Two of my favorite things in the world are coconut and cake batter. Hands down. And since I already know that they taste PHENOMENAL together (check out my recipe for Cake Batter Coconut Haystacks!), I figured it was time to introduce this world to a new addiction…
Coconut Cake Batter Puppy Chow
Puppy chow, aka Muddy Buddies, is definitely one of my downfalls. I have absolutely no self-control when it comes to those sugar-coated squares of sweetdom (sweet + freedom). I basically created my own form of crack by combining two of my favorite flavors and my favorite snack into one.
Goodbye willpower.
Not only is this one of the most addictive snacks, but it’s also stupid easy to make, which means you could make it and engulf the entire batch within a matter of minutes.
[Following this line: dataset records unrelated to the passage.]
Ubiquinone and other terpenoid-quinone biosynthesis in Ligilactobacillus salivarius
Subsystem of Lactobacillus salivarius strain KLA006 (Tjmoutinho/Lactobacillus), a genome-scale metabolic model of Ligilactobacillus salivarius. It holds 12 reactions and 6 genes.
The model file names no subsystems; reactions are grouped by the subsystem or pathway that their identifiers have in BiGG, VMH, KEGG or MetaCyc.

- 2-Oxoglutarate + L-Tyrosine <=> L-Glutamate + p-hydroxyphenylpyruvate in the cytosol. L-Tyrosine:2-oxoglutarate aminotransferase (EC 2.6.1.1, 2.6.1.5, 2.6.1.57), encoded by (1624__SBML_DOTWSBML_DOT__peg_._1824 or 1624__SBML_DOTWSBML_DOT__peg_._207 or 1624__SBML_DOTWSBML_DOT__peg_._331) or 1624__SBML_DOTWSBML_DOT__peg_._36.
- ATP + CoA + Succinylbenzoate <=> PPi + AMP + H+ + Succinylbenzoyl-CoA in the cytosol. O-Succinylbenzoate:CoA ligase (AMP-forming) (EC 6.2.1.26), encoded by 1624__SBML_DOTWSBML_DOT__peg_._1188.
- H+ + Succinylbenzoyl-CoA => H2O + 1,4-Dihydroxy-2-naphthoyl-CoA in the cytosol. 4-(2-carboxyphenyl)-4-oxobutanoyl-CoA dehydratase (cyclizing) (EC 4.1.3.36), encoded by 1624__SBML_DOTWSBML_DOT__peg_._1187.
- S-Adenosyl-L-methionine + 2-Octaprenyl-6-hydroxyphenol => S-Adenosyl-homocysteine + H+ + 2-Octaprenyl-6-methoxyphenol in the cytosol. S-adenosyl-L-methionine:3-(all-trans-octaprenyl)benzene-1,2-diol 2-O-methyltransferase (EC 2.1.1.222), no gene assigned.
- Isochorismate => Chorismate in the cytosol. Chorismate hydroxymutase (EC 5.4.4.2, 5.4.99.6), no gene assigned.
- Chorismate => Pyruvate + 4-Hydroxybenzoate in the cytosol. chorismate pyruvate-lyase (4-hydroxybenzoate-forming) (EC 4.1.3.40), no gene assigned.
- 4-Hydroxybenzoate + Farnesylfarnesylgeraniol => PPi + H+ + 3-Octaprenyl-4-hydroxybenzoate in the cytosol. all-trans-octaprenyl-diphosphate:4-hydroxybenzoate 3-octaprenyltransferase (EC 2.5.1.-, 2.5.1.39), no gene assigned.
- H+ + 3-Octaprenyl-4-hydroxybenzoate => CO2 + 2-Octaprenylphenol in the cytosol. 3-octaprenyl-4-hydroxybenzoate carboxy-lyase (EC 4.1.1.-), no gene assigned.
- H2O + Succinylbenzoate => SHCHC in the cytosol. (1R,6R)-6-hydroxy-2-succinylcyclohexa-2,4-diene-1-carboxylate hydrolyase (2-succinylbenzoate-forming) (EC 4.2.1.113), no gene assigned.
- S-Adenosyl-L-methionine + 2-Octaprenyl-6-methoxy-1,4-benzoquinone => S-Adenosyl-homocysteine + H+ + 2-Octaprenyl-3-methyl-6-methoxy-1,4-benzoquinone in the cytosol. rxn03397_c (EC 2.1.1.201), no gene assigned.
- NADPH + O2 + H+ + 2-Octaprenyl-3-methyl-6-methoxy-1,4-benzoquinone => H2O + NADP + 2-Octaprenyl-3-methyl-5-hydroxy-6-methoxy-1,4-benzoquinone in the cytosol. 2-Octaprenyl-3-methyl-6-methoxy-1,4-benzoquinone ,NADPH2:oxygen oxidoreductase (EC 1.14.13.-), no gene assigned.
- S-Adenosyl-L-methionine + 2-Octaprenyl-3-methyl-5-hydroxy-6-methoxy-1,4-benzoquinone => S-Adenosyl-homocysteine + H+ + Ubiquinone-8 in the cytosol. 3-demethylubiquinone-9 3-o-methyltransferase (EC 2.1.1.64), no gene assigned.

I might suggest that you make this AFTER swimsuit season…
You’ll notice that I used toasted coconut, which is extremely important for enhancing the coconut’s flavor. PLEASE do not skip this step! I used finely shredded coconut and shaved coconut chips which I found in the bulk section of New Seasons. Though I suppose if you can’t find either of these in your area, you could substitute regular shredded coconut. I just figured that the finer shred of coconut would stick to the cereal better and the shaved coconut looked pretty mixed throughout the sugary squares.
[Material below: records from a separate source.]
Reaction sequence 1:
1) Acetyl-[acyl-carrier protein] + Malonyl-[acyl-carrier protein] => Acetoacetyl-[acp]. Acetyl-[acyl-carrier protein] + Malonyl-[acyl-carrier protein] <=> Acetoacetyl-[acp] + CO2 + Acyl-carrier protein (R04355, EC 2.3.1.179). Catalysed by 3-oxoacyl-[acyl-carrier-protein] synthase II: fabF (BBQ_869).
2) Acetoacetyl-[acp] <=> (3R)-3-Hydroxybutanoyl-[acyl-carrier protein]. (3R)-3-Hydroxybutanoyl-[acyl-carrier protein] + NADP+ <=> Acetoacetyl-[acp] + NADPH + H+ (R04533, EC 1.1.1.100). Catalysed by 3-oxoacyl-[acyl-carrier protein] reductase: BBQ_4909, BBQ_5428, BBQ_5271, BBQ_2428, fabG (BBQ_867), BBQ_2295.
3) (3R)-3-Hydroxybutanoyl-[acyl-carrier protein] <=> But-2-enoyl-[acyl-carrier protein]. (3R)-3-Hydroxybutanoyl-[acyl-carrier protein] <=> But-2-enoyl-[acyl-carrier protein] + H2O (R04428, EC 4.2.1.59). Catalysed by 3-hydroxyacyl-[acyl-carrier-protein] dehydratase: fabZ (BBQ_1188).
4) But-2-enoyl-[acyl-carrier protein] <=> Butyryl-[acp]. Butyryl-[acp] + NAD+ <=> But-2-enoyl-[acyl-carrier protein] + NADH + H+ (R04429, EC 1.3.1.9). Catalysed by enoyl-[acyl-carrier protein] reductase I: BBQ_5469, fabI (BBQ_1127); enoyl-[acyl-carrier protein] reductase / trans-2-enoyl-CoA reductase (NAD+): BBQ_1890. Alternatively: Butyryl-[acp] + NADP+ <=> But-2-enoyl-[acyl-carrier protein] + NADPH + H+ (R04430, EC 1.3.1.10). Catalysed by enoyl-[acyl-carrier protein] reductase I: BBQ_5469, fabI.
5) Butyryl-[acp] + Malonyl-[acyl-carrier protein] => 3-Oxohexanoyl-[acp]. Butyryl-[acp] + Malonyl-[acyl-carrier protein] <=> 3-Oxohexanoyl-[acp] + CO2 + Acyl-carrier protein (R04952, EC 2.3.1.179). Catalysed by 3-oxoacyl-[acyl-carrier-protein] synthase II: fabF.
6) 3-Oxohexanoyl-[acp] <=> (3R)-3-Hydroxyhexanoyl-[acyl-carrier protein]. (3R)-3-Hydroxyhexanoyl-[acyl-carrier protein] + NADP+ <=> 3-Oxohexanoyl-[acp] + NADPH + H+ (R04953, EC 1.1.1.100). Catalysed by 3-oxoacyl-[acyl-carrier protein] reductase: BBQ_4909, BBQ_5428, BBQ_5271, BBQ_2428, fabG, BBQ_2295.
7) (3R)-3-Hydroxyhexanoyl-[acyl-carrier protein] <=> trans-Hex-2-enoyl-[acp]. (3R)-3-Hydroxyhexanoyl-[acyl-carrier protein] <=> trans-Hex-2-enoyl-[acp] + H2O (R04954, EC 4.2.1.59). Catalysed by 3-hydroxyacyl-[acyl-carrier-protein] dehydratase: fabZ.
8) trans-Hex-2-enoyl-[acp] <=> Hexanoyl-[acp]. Hexanoyl-[acp] + NAD+ <=> trans-Hex-2-enoyl-[acp] + NADH + H+ (R04955, EC 1.3.1.9). Catalysed by enoyl-[acyl-carrier protein] reductase I: BBQ_5469, fabI; enoyl-[acyl-carrier protein] reductase / trans-2-enoyl-CoA reductase (NAD+): BBQ_1890. Alternatively: Hexanoyl-[acp] + NADP+ <=> trans-Hex-2-enoyl-[acp] + NADPH + H+ (R04956, EC 1.3.1.10). Catalysed by enoyl-[acyl-carrier protein] reductase I: BBQ_5469, fabI.
9) Hexanoyl-[acp] + Malonyl-[acyl-carrier protein] => 3-Oxooctanoyl-[acp]. Hexanoyl-[acp] + Malonyl-[acyl-carrier protein] <=> 3-Oxooctanoyl-[acp] + CO2 + Acyl-carrier protein (R04957, EC 2.3.1.179). Catalysed by 3-oxoacyl-[acyl-carrier-protein] synthase II: fabF.
10) 3-Oxooctanoyl-[acp] <=> (3R)-3-Hydroxyoctanoyl-[acyl-carrier protein]. (3R)-3-Hydroxyoctanoyl-[acyl-carrier protein] + NADP+ <=> 3-Oxooctanoyl-[acp] + NADPH + H+ (R04536, EC 1.1.1.100). Catalysed by 3-oxoacyl-[acyl-carrier protein] reductase: BBQ_4909, BBQ_5428, BBQ_5271, BBQ_2428, fabG, BBQ_2295.
11) (3R)-3-Hydroxyoctanoyl-[acyl-carrier protein] <=> trans-Oct-2-enoyl-[acp]. (3R)-3-Hydroxyoctanoyl-[acyl-carrier protein] <=> trans-Oct-2-enoyl-[acp] + H2O (R04537, EC 4.2.1.59). Catalysed by 3-hydroxyacyl-[acyl-carrier-protein] dehydratase: fabZ.
12) trans-Oct-2-enoyl-[acp] <=> Octanoyl-[acp]. Octanoyl-[acp] + NAD+ <=> trans-Oct-2-enoyl-[acp] + NADH + H+ (R04958, EC 1.3.1.9). Catalysed by enoyl-[acyl-carrier protein] reductase I: BBQ_5469, fabI; enoyl-[acyl-carrier protein] reductase / trans-2-enoyl-CoA reductase (NAD+): BBQ_1890. Alternatively: Octanoyl-[acp] + NADP+ <=> trans-Oct-2-enoyl-[acp] + NADPH + H+ (R04959, EC 1.3.1.10). Catalysed by enoyl-[acyl-carrier protein] reductase I: BBQ_5469, fabI.
13) Octanoyl-[acp] + Malonyl-[acyl-carrier protein] => 3-Oxodecanoyl-[acp]. Octanoyl-[acp] + Malonyl-[acyl-carrier protein] <=> 3-Oxodecanoyl-[acp] + CO2 + Acyl-carrier protein (R04960, EC 2.3.1.179). Catalysed by 3-oxoacyl-[acyl-carrier-protein] synthase II: fabF.
14) 3-Oxodecanoyl-[acp] <=> (3R)-3-Hydroxydecanoyl-[acyl-carrier protein]. (3R)-3-Hydroxydecanoyl-[acyl-carrier protein] + NADP+ <=> 3-Oxodecanoyl-[acp] + NADPH (R04534, EC 1.1.1.100). Catalysed by 3-oxoacyl-[acyl-carrier protein] reductase: BBQ_4909, BBQ_5428, BBQ_5271, BBQ_2428, fabG, BBQ_2295.
15) (3R)-3-Hydroxydecanoyl-[acyl-carrier protein] <=> trans-Dec-2-enoyl-[acp]. (3R)-3-Hydroxydecanoyl-[acyl-carrier protein] <=> trans-Dec-2-enoyl-[acp] + H2O (R04535, EC 4.2.1.59). Catalysed by 3-hydroxyacyl-[acyl-carrier-protein] dehydratase: fabZ.
16) trans-Dec-2-enoyl-[acp] <=> Decanoyl-[acp]. Decanoyl-[acp] + NAD+ <=> trans-Dec-2-enoyl-[acp] + NADH + H+ (R04961, EC 1.3.1.9). Catalysed by enoyl-[acyl-carrier protein] reductase I: BBQ_5469, fabI; enoyl-[acyl-carrier protein] reductase / trans-2-enoyl-CoA reductase (NAD+): BBQ_1890. Alternatively: Decanoyl-[acp] + NADP+ <=> trans-Dec-2-enoyl-[acp] + NADPH + H+ (R04962, EC 1.3.1.10). Catalysed by enoyl-[acyl-carrier protein] reductase I: BBQ_5469, fabI.
17) Decanoyl-[acp] + Malonyl-[acyl-carrier protein] => 3-Oxododecanoyl-[acp]. Decanoyl-[acp] + Malonyl-[acyl-carrier protein] <=> 3-Oxododecanoyl-[acp] + CO2 + Acyl-carrier protein (R04963, EC 2.3.1.179). Catalysed by 3-oxoacyl-[acyl-carrier-protein] synthase II: fabF.
18) 3-Oxododecanoyl-[acp] <=> (3R)-3-Hydroxydodecanoyl-[acyl-carrier protein]. (3R)-3-Hydroxydodecanoyl-[acyl-carrier protein] + NADP+ <=> 3-Oxododecanoyl-[acp] + NADPH + H+ (R04964, EC 1.1.1.100). Catalysed by 3-oxoacyl-[acyl-carrier protein] reductase: BBQ_4909, BBQ_5428, BBQ_5271, BBQ_2428, fabG, BBQ_2295.
19) (3R)-3-Hydroxydodecanoyl-[acyl-carrier protein] <=> trans-Dodec-2-enoyl-[acp]. (3R)-3-Hydroxydodecanoyl-[acyl-carrier protein] <=> trans-Dodec-2-enoyl-[acp] + H2O (R04965, EC 4.2.1.59). Catalysed by 3-hydroxyacyl-[acyl-carrier-protein] dehydratase: fabZ.
20) trans-Dodec-2-enoyl-[acp] <=> Dodecanoyl-[acyl-carrier protein]. Dodecanoyl-[acyl-carrier protein] + NAD+ <=> trans-Dodec-2-enoyl-[acp] + NADH + H+ (R04724, EC 1.3.1.9). Catalysed by enoyl-[acyl-carrier protein] reductase I: BBQ_5469, fabI; enoyl-[acyl-carrier protein] reductase / trans-2-enoyl-CoA reductase (NAD+): BBQ_1890. Alternatively: Dodecanoyl-[acyl-carrier protein] + NADP+ <=> trans-Dodec-2-enoyl-[acp] + NADPH + H+ (R04725, EC 1.3.1.10). Catalysed by enoyl-[acyl-carrier protein] reductase I: BBQ_5469, fabI.
21) Dodecanoyl-[acyl-carrier protein] + Malonyl-[acyl-carrier protein] => 3-Oxotetradecanoyl-[acp]. Dodecanoyl-[acyl-carrier protein] + Malonyl-[acyl-carrier protein] <=> 3-Oxotetradecanoyl-[acp] + CO2 + Acyl-carrier protein (R04726, EC 2.3.1.179). Catalysed by 3-oxoacyl-[acyl-carrier-protein] synthase II: fabF.
22) 3-Oxotetradecanoyl-[acp] <=> (3R)-3-Hydroxytetradecanoyl-[acyl-carrier protein]. (3R)-3-Hydroxytetradecanoyl-[acyl-carrier protein] + NADP+ <=> 3-Oxotetradecanoyl-[acp] + NADPH + H+ (R04566, EC 1.1.1.100). Catalysed by 3-oxoacyl-[acyl-carrier protein] reductase: BBQ_4909, BBQ_5428, BBQ_5271, BBQ_2428, fabG, BBQ_2295.
23) (3R)-3-Hydroxytetradecanoyl-[acyl-carrier protein] <=> trans-Tetradec-2-enoyl-[acp]. (3R)-3-Hydroxytetradecanoyl-[acyl-carrier protein] <=> trans-Tetradec-2-enoyl-[acp] + H2O (R04568, EC 4.2.1.59). Catalysed by 3-hydroxyacyl-[acyl-carrier-protein] dehydratase: fabZ.
24) trans-Tetradec-2-enoyl-[acp] <=> Tetradecanoyl-[acp]. Tetradecanoyl-[acp] + NAD+ <=> trans-Tetradec-2-enoyl-[acp] + NADH + H+ (R04966, EC 1.3.1.9). Catalysed by enoyl-[acyl-carrier protein] reductase I: BBQ_5469, fabI; enoyl-[acyl-carrier protein] reductase / trans-2-enoyl-CoA reductase (NAD+): BBQ_1890. Alternatively: Tetradecanoyl-[acp] + NADP+ <=> trans-Tetradec-2-enoyl-[acp] + NADPH + H+ (R04967, EC 1.3.1.10). Catalysed by enoyl-[acyl-carrier protein] reductase I: BBQ_5469, fabI.
25) Tetradecanoyl-[acp] + Malonyl-[acyl-carrier protein] => 3-Oxohexadecanoyl-[acp]. Tetradecanoyl-[acp] + Malonyl-[acyl-carrier protein] <=> 3-Oxohexadecanoyl-[acp] + CO2 + Acyl-carrier protein (R04968, EC 2.3.1.179). Catalysed by 3-oxoacyl-[acyl-carrier-protein] synthase II: fabF.
26) 3-Oxohexadecanoyl-[acp] <=> (3R)-3-Hydroxypalmitoyl-[acyl-carrier protein]. (3R)-3-Hydroxypalmitoyl-[acyl-carrier protein] + NADP+ <=> 3-Oxohexadecanoyl-[acp] + NADPH + H+ (R04543, EC 1.1.1.100). Catalysed by 3-oxoacyl-[acyl-carrier protein] reductase: BBQ_4909, BBQ_5428, BBQ_5271, BBQ_2428, fabG, BBQ_2295.
27) (3R)-3-Hydroxypalmitoyl-[acyl-carrier protein] <=> trans-Hexadec-2-enoyl-[acp]. (3R)-3-Hydroxypalmitoyl-[acyl-carrier protein] <=> trans-Hexadec-2-enoyl-[acp] + H2O (R04544, EC 4.2.1.59). Catalysed by 3-hydroxyacyl-[acyl-carrier-protein] dehydratase: fabZ.
28) trans-Hexadec-2-enoyl-[acp] <=> Hexadecanoyl-[acp]. Hexadecanoyl-[acp] + NAD+ <=> trans-Hexadec-2-enoyl-[acp] + NADH + H+ (R04969, EC 1.3.1.9). Catalysed by enoyl-[acyl-carrier protein] reductase I: BBQ_5469, fabI; enoyl-[acyl-carrier protein] reductase / trans-2-enoyl-CoA reductase (NAD+): BBQ_1890. Alternatively: Hexadecanoyl-[acp] + NADP+ <=> trans-Hexadec-2-enoyl-[acp] + NADPH + H+ (R04970, EC 1.3.1.10). Catalysed by enoyl-[acyl-carrier protein] reductase I: BBQ_5469, fabI.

Along with the two kinds of coconut, I added a little coconut extract to really bring that coconut flavor home. Although I didn’t add too much that it would detract from the cake batter flavor, which I added through a just few tablespoons of yellow cake mix. In the end, I ended up with the perfect balance of toasty coconut essence and sweet cake batter flavor.
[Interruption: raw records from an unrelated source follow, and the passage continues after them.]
One subsystem of Gut microbiome atlas model msp_0305, a genome-scale metabolic model of Roseburia sp. CAG:303 (metagenomic species pangenome msp_0305): 27 reactions.
The model file names no subsystems; reactions are grouped by the subsystem or pathway that their identifiers have in BiGG, VMH, KEGG or MetaCyc.

reaction | equation | compartment | EC | gene rule | PMID
L-Arginine carboxy-lyase | L-Arginine + H+ -> CO2 + Agmatine | cytosol | 4.1.1.19 | - | -
Agmatine iminohydrolase | H2O + Agmatine -> NH3 + N-Carbamoylputrescine | cytosol | 3.5.3.12 | - | -
N-Carbamoylputrescine amidohydrolase | H2O + 2 H+ + N-Carbamoylputrescine -> CO2 + NH3 + Putrescine | cytosol | 3.5.1.53 | - | -
Acetyl-CoA:alkane-alpha,omega-diamine N-acetyltransferase | Acetyl-CoA + Putrescine -> CoA + H+ + N-Acetylputrescine | cytosol | 2.3.1.57 | - | -
putrescine:2-oxoglutarate aminotransferase | 2-Oxoglutarate + Putrescine <-> L-Glutamate + 4-Aminobutanal | cytosol | 2.6.1.29, 2.6.1.82 | - | -
ATP:L-glutamate 5-phosphotransferase | ATP + L-Glutamate + H+ <-> ADP + L-Glutamyl 5-phosphate | cytosol | 2.7.2.11 | - | -
L-Glutamate-5-semialdehyde:NADP+ 5-oxidoreductase (phosphorylationg) | NADP + Phosphate + L-Glutamate5-semialdehyde <-> NADPH + L-Glutamyl 5-phosphate | cytosol | 1.2.1.41 | - | -
Acetyl-CoA:L-glutamate N-acetyltransferase | Acetyl-CoA + L-Glutamate -> CoA + H+ + N-Acetyl-L-glutamate | cytosol | 2.3.1.1 | - | -
N2-Acetyl-L-ornithine:L-glutamate N-acetyltransferase | L-Glutamate + N-Acetylornithine <-> Ornithine + N-Acetyl-L-glutamate | cytosol | 2.3.1.35 | - | -
L-Ornithine carboxy-lyase | Ornithine + H+ -> CO2 + Putrescine | cytosol | 4.1.1.17 | - | -
L-Ornithine ammonia-lyase(cyclizing) | Ornithine -> NH3 + H+ + L-Proline | cytosol | 4.3.1.12 | - | -
L-Proline:NAD+ 5-oxidoreductase | NAD + L-Proline <-> NADH + H+ + 1-Pyrroline-5-carboxylate | cytosol | 1.5.1.2 | - | -
L-Proline:NADP+ 5-oxidoreductase | NADP + L-Proline <-> NADPH + H+ + 1-Pyrroline-5-carboxylate | cytosol | 1.5.1.2 | - | -
Carbamoyl-phosphate:L-ornithine carbamoyltransferase | Ornithine + Carbamoylphosphate -> Phosphate + 2 H+ + Citrulline | cytosol | 2.1.3.3 | - | -
ATP:N-acetyl-L-glutamate 5-phosphotransferase | ATP + H+ + N-Acetyl-L-glutamate <-> ADP + n-acetylglutamyl-phosphate | cytosol | 2.7.2.8 | - | -
N-Acetyl-L-glutamate-5-semialdehyde:NADP+ 5-oxidoreductase | NADP + Phosphate + 2-Acetamido-5-oxopentanoate <-> NADPH + n-acetylglutamyl-phosphate | cytosol | 1.2.1.38 | - | -
N2-Acetyl-L-ornithine:2-oxoglutarate aminotransferase | 2-Oxoglutarate + N-Acetylornithine <-> L-Glutamate + 2-Acetamido-5-oxopentanoate | cytosol | 2.6.1.11 | - | -
4-aminobutanal:NAD+ 1-oxidoreductase | H2O + NAD + 4-Aminobutanal -> NADH + 2 H+ + GABA | cytosol | 1.2.1.19, 1.2.1.3 | - | -
L-Histidine:4-aminobutanoate ligase (AMP-forming) | ATP + L-Histidine + GABA -> PPi + AMP + Homocarnosine | cytosol | 6.3.2.11 | - | -
N2-Acetyl-L-ornithine amidohydrolase | H2O + N-Acetylornithine -> Acetate + Ornithine | cytosol | 3.5.1.14, 3.5.1.16 | - | -
Creatinine amidohydrolase | H2O + Creatinine -> Creatine | cytosol | 3.5.2.10 | - | -
Creatinine iminohydrolase | H2O + H+ + Creatinine -> NH3 + N-Methylhydantoin | cytosol | 3.5.4.21 | - | -
4-Guanidinobutanamide amidohydrolase | H2O + 4-Guanidinobutanamide -> NH3 + 4-Guanidinobutanoate | cytosol | 3.5.1.4 | - | -
trans-4-Hydroxy-L-proline:NAD+ 5-oxidoreductase | NAD + trans-4-Hydroxy-L-proline <-> NADH + H+ + 3-Hydroxy-L-1-pyrroline-5-carboxylate | cytosol | 1.5.1.2, 1.5.1.12 | - | -
trans-4-Hydroxy-L-proline:NADP+ 5-oxidoreductase | NADP + trans-4-Hydroxy-L-proline <-> NADPH + H+ + 3-Hydroxy-L-1-pyrroline-5-carboxylate | cytosol | 1.5.1.2, 1.5.1.12 | - | -
D-Aspartate:2-oxoglutarate aminotransferase | D-Aspartate + 4-Hydroxy-2-oxoglutarate <-> Oxaloacetate + 4-Hydroxy-L-glutamate | cytosol | 2.6.1.21 | - | -
carbamoyl-phosphate:N2-succinyl-L-ornithine carbamoyltransferase | Carbamoylphosphate + N2-Succinyl-L-ornithine <-> Phosphate + N-Succinyl-L-citrulline | cytosol | 2.1.3.11 | - | -

Subsystem: Arginine and proline metabolism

And because this is called “Puppy” Chow, I just couldn’t resist…
Say hello to our new fluffernutter, Hanako!
Don’t worry, she didn’t actually eat any of it 😉

Coconut Cake Batter Puppy Chow
Ingredients
- ½ cup fine shred coconut toasted
- 6 ounces almond bark
- 4 Tablespoons yellow cake mix (dry)
- 5 teaspoons vegetable oil
- ½ teaspoon coconut extract
- 4 cups chex cereal
- 1 cup powdered sugar
- 1 cup wide chip coconut toasted
Instructions
- Pour fine shred coconut into a large ziploc bag.
- In a large microwave-safe bowl, melt the almond bark in the microwave until smooth. Add the cake mix, coconut extract, and vegetable oil and continue stirring until fully incorporated. Add chex cereal and stir until evenly coated.
- Pour chex mixture into ziploc bag of coconut, seal and shake to coat. Add powdered sugar, seal and continue to shake until evenly coated. Pour puppy chow into a large bowl along with the wide chip coconut and stir to combine. Serve and enjoy!
6 comments
I just posted Reese’s Peanut Butter Cups Puppy Chow on the Lou Lou Girls link-up this week! Great minds think alike, I guess.
Love the idea of using cake batter/mix. Never tried that. I sense an entire new world of puppy chow opening up.
Jennie
p.s. I much prefer “puppy chow.” It’s so cute! But here in Washington, everyone just goes “huh?” when I say puppy chow.
I LOVE Reese’s peanut butter cups, so I’m definitely going to have to try out your recipe! Great minds DO think alike 😉 The cake mix creates SO many more possibilities and I love the flavor it adds to the puppy chow. And I definitely agree on the “puppy chow” name–so much cuter than muddy buddies!
I’ve never made puppy chow (I can’t believe it!) but oh my goodness these look amazing and I’m thinking it’s something I need to try out asap.
Christina, I can’t believe you’ve never made puppy chow! That must change asap! However, I must warn you that once you start making puppy chow, stopping is impossible 😉
Those shaved coconut pieces look heavenly!! I know my kids would go crazy over these and like you, my own willpower will be out the door! Pinning & sharing!! 🙂
Amanda, I LOVE the shaved coconut! They’re actually a great snack by themselves because of the sweetness that toasting provides.